- Country: Malawi
- Location: Kholombidzo, Blantyre District, Southern Region
- Coordinates: 15°23′41″S 34°53′39″E﻿ / ﻿15.39472°S 34.89417°E
- Purpose: Power
- Status: Proposed
- Construction began: 2018 (expected)
- Construction cost: $435 million
- Owner: Electricity Generation Company Malawi Limited

Dam and spillways
- Type of dam: Run-of-river
- Impounds: Shire River

Kholombidzo Power Station
- Commission date: 2021 (expected)
- Turbines: 4×50 MW
- Installed capacity: 200 megawatts (270,000 hp)

= Kholombidzo Hydroelectric Power Station =

Hydroelectric power plant in Malawi

Kholombidzo Dam, also Kholombidzo Hydroelectric Power Station, is a planned 200 MW hydroelectric dam in Malawi.

==Location==
The power station would be located across the Shire River, in the village of Kholombidzo, Blantyre District, in the Southern Region of Malawi. Kholombidzo is the location of Kholombidzo Falls (formerly Murchison Falls), adjacent to the village of Chipironje. This is about 52 km, by road, north-west of Blantyre, the financial capital of Malawi.

==Overview and history==
In 2013, the government of Malawi advertised for bids to carry out feasibility studies for a power station with capacity of 160–370 megawatts, using US$2 million granted to Malawi by the African Development Bank (AfDB).

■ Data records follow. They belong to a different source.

7. (S)-1-pyrroline-5-carboxylate:NAD+ oxidoreductase, EC 1.5.1.-, 1.5.1.12
   2 H2O + (S)-1-pyrroline-5-carboxylate + NAD(+) <-> H(+) + NADH(2-) + L-glutamate  (intracellular)
   Genes: CPS_4410

8. acetyl-CoA:L-glutamate N-acetyltransferase, EC 2.1.4.1, 2.3.1.1
   H(+) + CoA + N-acetyl-L-glutamate(2-) <-> acetyl-CoA(4-) + L-glutamate  (intracellular)
   Genes: CPS_0464 or CPS_0465 or CPS_1312 or MetaCyc_GI48_464_MONOMER or MetaCyc_GI48_465_MONOMER or MetaCyc_GI48_1312_MONOMER

9. N2-Acetyl-L-ornithine:L-glutamate N-acetyltransferase, EC 2.3.1.35
   L-ornithinium(1+) + N-acetyl-L-glutamate(2-) <-> N(2)-acetyl-L-ornithine zwitterion + L-glutamate  (intracellular)
   Genes: CPS_1312 or CPS_0459 or CPS_2044 or MetaCyc_GI48_1312_MONOMER

10. N2-Acetyl-L-ornithine amidohydrolase, EC 3.5.1.14, 3.5.1.16
   H2O + N(2)-acetyl-L-ornithine zwitterion <-> L-ornithinium(1+) + acetate  (intracellular)
   Genes: CPS_0459 or CPS_2044 or CPS_1312 or MetaCyc_GI48_459_MONOMER or MetaCyc_GI48_2044_MONOMER

11. Carbamoyl-phosphate:L-ornithine carbamoyltransferase, EC 2.1.3.3
   H(+) + L-citrulline zwitterion + phosphate <-> L-ornithinium(1+) + carbamoyl phosphate(2-)  (intracellular)
   Genes: CPS_0462 or MetaCyc_GI48_462_MONOMER

12. L-ornithine ammonia-lyase (cyclizing; L-proline-forming), EC 4.3.1.12
   L-ornithinium(1+) <-> L-proline + NH4(+)  (intracellular)
   Genes: CPS_1455 or CPS_2747 or CPS_4886 or MetaCyc_GI48_4887_MONOMER or MetaCyc_GI48_1455_MONOMER or MetaCyc_GI48_2747_MONOMER

13. R07415, EC 1.4.3.-
   gamma-L-glutamylputrescinium(1+) + H2O + dioxygen <-> gamma-glutamyl-gamma-aminobutyraldehyde + NH4(+) + hydrogen peroxide  (intracellular)
   Genes: CPS_4676

14. R07417, EC 1.2.1.-
   H(+) + H(+) + NADH(2-) + 4-(L-gamma-glutamylamino)butanoate <-> gamma-glutamyl-gamma-aminobutyraldehyde + H2O + NAD(+)  (intracellular)
   Genes: CPS_2053

15. R07418, EC 1.2.1.-
   2 H(+) + 4-(L-gamma-glutamylamino)butanoate + NADPH <-> gamma-glutamyl-gamma-aminobutyraldehyde + H2O + NADP(+)  (intracellular)
   Genes: CPS_2053

16. L-Proline:NADP+ 5-oxidoreductase, EC 1.5.1.2
   2 H(+) + (S)-1-pyrroline-5-carboxylate + NADPH <-> L-proline + NADP(+)  (intracellular)
   Genes: CPS_3664 or CPS_4410 or MetaCyc_GI48_3664_MONOMER

17. trans-4-Hydroxy-L-proline:NADP+ 5-oxidoreductase, EC 1.5.1.12, 1.5.1.2
   H(+) + H(+) + NADPH + 1-pyrroline-3-hydroxy-5-carboxylate <-> NADP(+) + trans-4-hydroxy-L-proline zwitterion  (intracellular)
   Genes: CPS_3664

18. trans-4-Hydroxy-L-proline:NAD+ 5-oxidoreductase, EC 1.5.1.12, 1.5.1.2
   H(+) + H(+) + NADH(2-) + 1-pyrroline-3-hydroxy-5-carboxylate <-> NAD(+) + trans-4-hydroxy-L-proline zwitterion  (intracellular)
   Genes: CPS_3664

19. trans-4-Hydroxy-L-proline:(acceptor) oxidoreductase, EC 1.5.-.-, 1.5.1.12, 1.5.99.8
   H(+) + FADH2 + 1-pyrroline-3-hydroxy-5-carboxylate <-> trans-4-hydroxy-L-proline zwitterion + FAD  (intracellular)
   Genes: CPS_3664

20. trans-4-Hydroxy-L-proline 2-epimerase, EC 5.1.1.8
   cis-4-hydroxy-D-proline zwitterion <-> trans-4-hydroxy-L-proline zwitterion  (intracellular)
   Genes: MetaCyc_GI48_1450_MONOMER

21. L-Proline:NAD+ 5-oxidoreductase, EC 1.5.1.2, 1.5.99.8
   H(+) + H(+) + NADH(2-) + (S)-1-pyrroline-5-carboxylate <-> L-proline + NAD(+)  (intracellular)
   Genes: CPS_3664 or CPS_4410

22. L-1-Pyrroline-3-hydroxy-5-carboxylate:NAD+ oxidoreductase, EC 1.5.1.-, 1.5.1.12
   2 H2O + NAD(+) + 1-pyrroline-3-hydroxy-5-carboxylate <-> H(+) + NADH(2-) + 4-hydroxy-L-glutamate(1-)  (intracellular)
   Genes: CPS_4410 or MetaCyc_GI48_4411_MONOMER

23. L-1-Pyrroline-3-hydroxy-5-carboxylate:NADP+ oxidoreductase, EC 1.5.1.12
   2 H2O + NADP(+) + 1-pyrroline-3-hydroxy-5-carboxylate <-> H(+) + 4-hydroxy-L-glutamate(1-) + NADPH  (intracellular)
   Genes: CPS_4410

24. L-erythro-4-Hydroxyglutamate:NAD+ oxidoreductase, EC 1.5.1.12, 1.5.99.8
   H2O + L-4-hydroxyglutamate semialdehyde + NAD(+) <-> 2 H(+) + NADH(2-) + 4-hydroxy-L-glutamate(1-)  (intracellular)
   Genes: CPS_4410

25. L-erythro-4-hydroxyglutamate:2-oxoglutarate aminotransferase, EC 2.6.1.1, 2.6.1.23
   2-oxoglutarate + 4-hydroxy-L-glutamate(1-) <-> L-glutamate + D-4-hydroxy-2-oxoglutarate  (intracellular)
   Genes: CPS_3390 or CPS_4970

26. D-4-Hydroxy-2-oxoglutarate glyoxylate-lyase, EC 4.1.1.3, 4.1.2.14, 4.1.3.16
   pyruvate + glyoxylate <-> D-4-hydroxy-2-oxoglutarate  (intracellular)
   Genes: CPS_1048 or CPS_1049 or CPS_1050 or CPS_2284

27. D-Aspartate:2-oxoglutarate aminotransferase, EC 2.6.1.21
   4-hydroxy-L-glutamate(1-) + oxaloacetate <-> D-4-hydroxy-2-oxoglutarate + D-aspartate(1-)  (intracellular)
   Genes: CPS_3390 or CPS_4970

28. N-succinyl-L-glutamate amidohydrolase, EC 3.5.1.96
   succinate(2-) + L-glutamate <-> N-(3-carboxylatopropanoyl)-L-glutamate(3-) + H2O  (intracellular)
   Genes: CPS_0633 or MetaCyc_GI48_633_MONOMER

29. N-succinyl-L-glutamate 5-semialdehyde:NAD+ oxidoreductase, EC 1.2.1.71
   2 H(+) + NADH(2-) + N-(3-carboxylatopropanoyl)-L-glutamate(3-) <-> N-succinyl-L-glutamic 5-semialdehyde(2-) + H2O + NAD(+)  (intracellular)
   Genes: CPS_0634 or MetaCyc_GI48_387_MONOMER or MetaCyc_GI48_634_MONOMER or MetaCyc_GI48_1321_MONOMER or MetaCyc_GI48_1885_MONOMER or MetaCyc_GI48_2053_MONOMER or MetaCyc_GI48_3359_MONOMER or MetaCyc_GI48_3862_MONOMER or MetaCyc_GI48_4670_MONOMER

30. L-Glutamate 5-semialdehyde:NAD+ oxidoreductase, EC 1.5.1.12
   H2O + L-glutamic 5-semialdehyde zwitterion + NAD(+) <-> 2 H(+) + NADH(2-) + L-glutamate  (intracellular)
   Genes: CPS_4410

31. ATP:L-glutamate 5-phosphotransferase, EC 2.7.2.11
   ATP + L-glutamate <-> L-gamma-glutamyl phosphate(2-) + ADP  (intracellular)
   Genes: CPS_4832 or MetaCyc_GI48_4833_MONOMER

32. L-glutamate-5-semialdehyde:NADP+ 5-oxidoreductase (phosphorylating), EC 1.2.1.41
   H(+) + L-gamma-glutamyl phosphate(2-) + NADPH <-> L-glutamic 5-semialdehyde zwitterion + NADP(+) + phosphate  (intracellular)
   Genes: CPS_4833 or MetaCyc_GI48_4834_MONOMER

33. R03314
   H(+) + H2O + (S)-1-pyrroline-5-carboxylate <-> L-glutamic 5-semialdehyde zwitterion  (intracellular)

34. 4-Aminobutyraldehyde:NAD+ oxidoreductase, EC 1.2.1.3
   H2O + 4-ammoniobutanal + NADP(+) <-> 2 H(+) + 4-aminobutanoate + NADPH  (intracellular)
   Genes: CPS_1885 or CPS_3862 or CPS_4669

35. 4-aminobutanal:NAD+ 1-oxidoreductase, EC 1.2.1.-, 1.2.1.19, 1.2.1.3
   H2O + 4-ammoniobutanal + NAD(+) <-> 2 H(+) + NADH(2-) + 4-aminobutanoate  (intracellular)
   Genes: CPS_1885 or CPS_3862 or CPS_4669

36. N4-Acetylaminobutanal:NAD+ oxidoreductase, EC 1.2.1.3
   2 H(+) + NADH(2-) + 4-acetamidobutanoate <-> 4-acetamidobutanal + H2O + NAD(+)  (intracellular)
   Genes: CPS_1885 or CPS_3862 or CPS_4669 or MetaCyc_GI48_387_MONOMER or MetaCyc_GI48_1321_MONOMER or MetaCyc_GI48_1885_MONOMER or MetaCyc_GI48_2053_MONOMER or MetaCyc_GI48_3359_MONOMER or MetaCyc_GI48_3862_MONOMER or MetaCyc_GI48_4670_MONOMER or MetaCyc_GI48_1451_MONOMER

37. L-Glutamate:NADP+ oxidoreductase (deaminating), EC 1.4.1.13, 1.4.1.2, 1.4.1.3, 1.4.1.4
   H2O + NADP(+) + L-glutamate <-> H(+) + NH4(+) + 2-oxoglutarate + NADPH  (intracellular)
   Genes: CPS_0761 or CPS_0762 or CPS_2802 or CPS_3390 or CPS_4501 or CPS_4502 or CPS_4970 or MetaCyc_GI48_762_MONOMER or MetaCyc_GI48_4502_MONOMER or MetaCyc_GI48_4503_MONOMER

38. N2-succinyl-L-ornithine:2-oxoglutarate 5-aminotransferase, EC 2.6.1.81
   N(2)-succinyl-L-ornithinate(1-) + 2-oxoglutarate <-> N-succinyl-L-glutamic 5-semialdehyde(2-) + L-glutamate  (intracellular)
   Genes: MetaCyc_GI48_636_MONOMER

39. 1-Pyrroline-4-hydroxy-2-carboxylate aminohydrolase (decyclizing), EC 3.5.4.22
   H(+) + 4-hydroxy-1-pyrroline-2-carboxylate + H2O <-> NH4(+) + 2,5-dioxopentanoate  (intracellular)
   Genes: MetaCyc_GI48_1449_MONOMER

40. ATP:carbamate phosphotransferase, EC 2.7.2.2
   2 H(+) + carbamoyl phosphate(2-) + ADP <-> CO(2) + NH4(+) + ATP  (intracellular)

41. S-adenosyl-L-methionine carboxy-lyase [(5-deoxy-5-adenosyl)(3-aminopropyl)methylsulfonium-forming], EC 4.1.1.50
   H(+) + S-adenosyl-L-methionine <-> CO(2) + S-adenosylmethioninaminium  (intracellular)
   Genes: CPS_0630 or MetaCyc_GI48_630_MONOMER

42. S-adenosylmethioninamine:putrescine 3-aminopropyltransferase, EC 2.5.1.16
   H(+) + spermidine(3+) + 5'-S-methyl-5'-thioadenosine <-> putrescine + S-adenosylmethioninaminium  (intracellular)
   Genes: CPS_4189 or CPS_4320 or MetaCyc_GI48_4321_MONOMER or MetaCyc_GI48_4190_MONOMER

43. S-adenosylmethioninamine:spermidine 3-aminopropyltransferase, EC 2.5.1.16, 2.5.1.22
   H(+) + 5'-S-methyl-5'-thioadenosine + spermine(4+) <-> spermidine(3+) + S-adenosylmethioninaminium  (intracellular)
   Genes: CPS_4189 or CPS_4320 or MetaCyc_GI48_4321_MONOMER

44. Agmatine amidinohydrolase, EC 3.5.3.11
   H2O + agmatinium(2+) <-> urea + putrescine  (intracellular)
   Genes: CPS_0384 or CPS_1196 or MetaCyc_GI48_384_MONOMER

45. putrescine:pyruvate aminotransferase, EC 2.6.1.-
   putrescine + pyruvate <-> L-alanine zwitterion + 4-ammoniobutanal  (intracellular)
   Genes: CPS_4663

46. L-Arginine amidinohydrolase, EC 3.5.3.1
   H2O + L-argininium(1+) <-> L-ornithinium(1+) + urea  (intracellular)
   Genes: MetaCyc_GI48_1196_MONOMER

47. L-arginine carboxy-lyase (agmatine-forming), EC 4.1.1.19
   H(+) + L-argininium(1+) <-> CO(2) + agmatinium(2+)  (intracellular)

48. N2-succinyl-L-arginine iminohydrolase (decarboxylating), EC 2.6.1.69, 3.5.3.23
   2 H(+) + N(2)-(3-carboxylatopropionyl)-L-arginine(1-) + 2 H2O <-> N(2)-succinyl-L-ornithinate(1-) + CO(2) + 2 NH4(+)  (intracellular)

49. L-proline:(acceptor) oxidoreductase, EC 1.5.99.8
   H(+) + AH2 + (S)-1-pyrroline-5-carboxylate <-> L-proline + an oxidized electron acceptor  (intracellular)
   Genes: CPS_4410 or CPS_3664

50. R00135, EC 3.4.11.5
   H2O + a peptide <-> L-proline + a peptide  (intracellular)
   Genes: CPS_0863 or CPS_3964

51. proline racemase, EC 5.1.1.4
   D-proline zwitterion <-> L-proline  (intracellular)
   Genes: CPS_1453 or MetaCyc_GI48_1453_MONOMER

52. N-acetyl-L-citrulline amidohydrolase, EC 3.5.1.16, 3.5.1.-
   H2O + N-acetyl-L-citrullinate <-> L-citrulline zwitterion + acetate  (intracellular)
   Genes: CPS_0459 or CPS_2044 or MetaCyc_GI48_459_MONOMER or MetaCyc_GI48_2044_MONOMER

The contract for the feasibility study and project design was awarded to COBA, a Portuguese engineering firm. It is anticipated that the plant will be built under the public-private-partnership (PPP) model, with the Electricity Generation Company Malawi Limited (Egenco), representing the government.

The power generated is expected to be evacuated via the nearby 400kV substation at Phombeya, approximately 16.5 km, by road, to the north of Kholombidzo Falls.

==Construction, cost and funding==
The feasibility study put the cost of construction at US$435 million. The scope of work involves construction of a dam, a powerhouse, a substation, and service roads. It also includes the installation of four turbines, transformers, generators, and the laying of transmission lines. Construction was expected to start in 2018 and conclude in 2021. In 2020, the beginning of construction was pushed back to 2021, with completion planned for 2024.